Abdallah Hamdok a annoncé, dimanche, qu’il n’était plus en mesure d’assumer son rôle de chef du gouvernement.
Les Soudanais sont descendus dans les rues de la capitale du pays, Khartoum, et dans d’autres villes, mardi, pour manifester contre le coup d’État d’octobre dernier, alors que le pays s’enfonce encore davantage dans la tourmente après la démission du Premier ministre, Abdallah Hamdok, en début de semaine.
Les forces de sécurité ont tiré des gaz lacrymogènes pour disperser les manifestants en plusieurs endroits de la capitale, notamment aux alentours du palais présidentiel, où des affrontements ont eu lieu lors des précédentes séries de manifestations depuis le coup d’État du 25 octobre. Des vidéos montrent également des manifestants lançant des pierres et des grenades lacrymogènes sur les forces de sécurité. Aucune victime n’a été signalée dans l’immédiat.
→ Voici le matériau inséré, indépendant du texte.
glyoxylate cycle

Organism: Prunus persica
Source: PpersicaCyc enzyme list, placed on PMN pathways by enzyme name (computationally predicted pathway/genome database)

Steps:
1. acetyl-CoA + H2O + oxaloacetate => citrate + coenzyme A + H+ (EC 2.3.3.3, 2.3.3.16, 2.3.3.1; CITSYN-RXN)
   enzyme: citrate synthase, encoded by Prupe.2G002900, Prupe.3G169400
   follows step 6
2. citrate <=> cis-aconitate + H2O (EC 4.2.1.3; ACONITATEDEHYDR-RXN)
   enzyme: aconitase, encoded by Prupe.7G174800, Prupe.3G217300
3. cis-aconitate + H2O <=> D-threo-isocitrate (EC 4.2.1.3; ACONITATEHYDR-RXN)
   enzyme: aconitase, encoded by Prupe.7G174800, Prupe.3G217300
4. D-threo-isocitrate => glyoxylate + succinate (EC 4.1.3.1; ISOCIT-CLEAV-RXN)
   enzyme: isocitrate lyase, encoded by Prupe.3G219100
5. acetyl-CoA + H2O + glyoxylate => H+ + (S)-malate + coenzyme A (EC 2.3.3.9; MALSYN-RXN)
   enzyme: malate synthase A, encoded by Prupe.5G154600
6. (S)-malate + NAD+ <=> oxaloacetate + NADH + H+ (EC 1.1.1.37; MALATE-DEH-RXN)
   enzyme: malate dehydrogenase, encoded by Prupe.4G170500, Prupe.2G091600, Prupe.6G212400, Prupe.5G194200, Prupe.2G160000, Prupe.2G160200, Prupe.7G221100, Prupe.1G039300, Prupe.3G194400, Prupe.1G445400, Prupe.4G058400, Prupe.8G157300, Prupe.3G059400, Prupe.4G127500

Genes (20): Prupe.2G002900, Prupe.3G169400, Prupe.7G174800, Prupe.3G217300, Prupe.3G219100, Prupe.5G154600, Prupe.4G170500, Prupe.2G091600, Prupe.6G212400, Prupe.5G194200, Prupe.2G160000, Prupe.2G160200, Prupe.7G221100, Prupe.1G039300, Prupe.3G194400, Prupe.1G445400, Prupe.4G058400, Prupe.8G157300, Prupe.3G059400, Prupe.4G127500

Identifier: GLYOXYLATE-BYPASS
Synonyms: glyoxylate bypass; glyoxylate shunt
Pathway class: Generation of Precursor Metabolites and Energy
Part of: superpathway of glyoxylate cycle and fatty acid degradation
Linked pathways: acetyl-CoA -> pyruvate decarboxylation to acetyl CoA; succinate -> Biosynthesis
Evidence in the reference record: experimental

Summary (from the reference record of this pathway):
General Information: The glyoxylate cycle is involved primarily in the conversion of lipids into carbohydrates, which occurs in germinating oil seeds (for an overview, see superpathway of glyoxylate cycle and fatty acid degradation). This pathway is essentially a modified version of the TCA cycle (see TCA cycle II (plants and fungi)) that bypasses those steps in the cycle that lead to a loss of CO2. This pathway uses a two-step bypass (compared to the TCA cycle), which converts D-isocitrate to form succinate and (S)-malate via the formation of glyoxylate. The two enzymes responsible for this bypass are isocitrate lyase (EC 4.1.3.1) and malate synthase (EC 2.3.3.9).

Le Premier ministre avait été évincé lors du coup d’État, avant d’être réintégré un mois plus tard à la suite d’un accord avec les militaires destiné à apaiser les tensions et les manifestations anti-coup d’État. M. Hamdok a finalement démissionné dimanche dans un contexte d’impasse politique, déclarant qu’il n’avait pas réussi à trouver un compromis entre les généraux au pouvoir et le mouvement pro-démocratique.
Le Soudan est politiquement paralysé depuis le coup d’État. La prise de pouvoir par les militaires est intervenue plus de deux ans après qu’un soulèvement populaire a forcé la destitution de l’autocrate de longue date, Omar el-Béchir, et de son gouvernement islamiste en avril 2019.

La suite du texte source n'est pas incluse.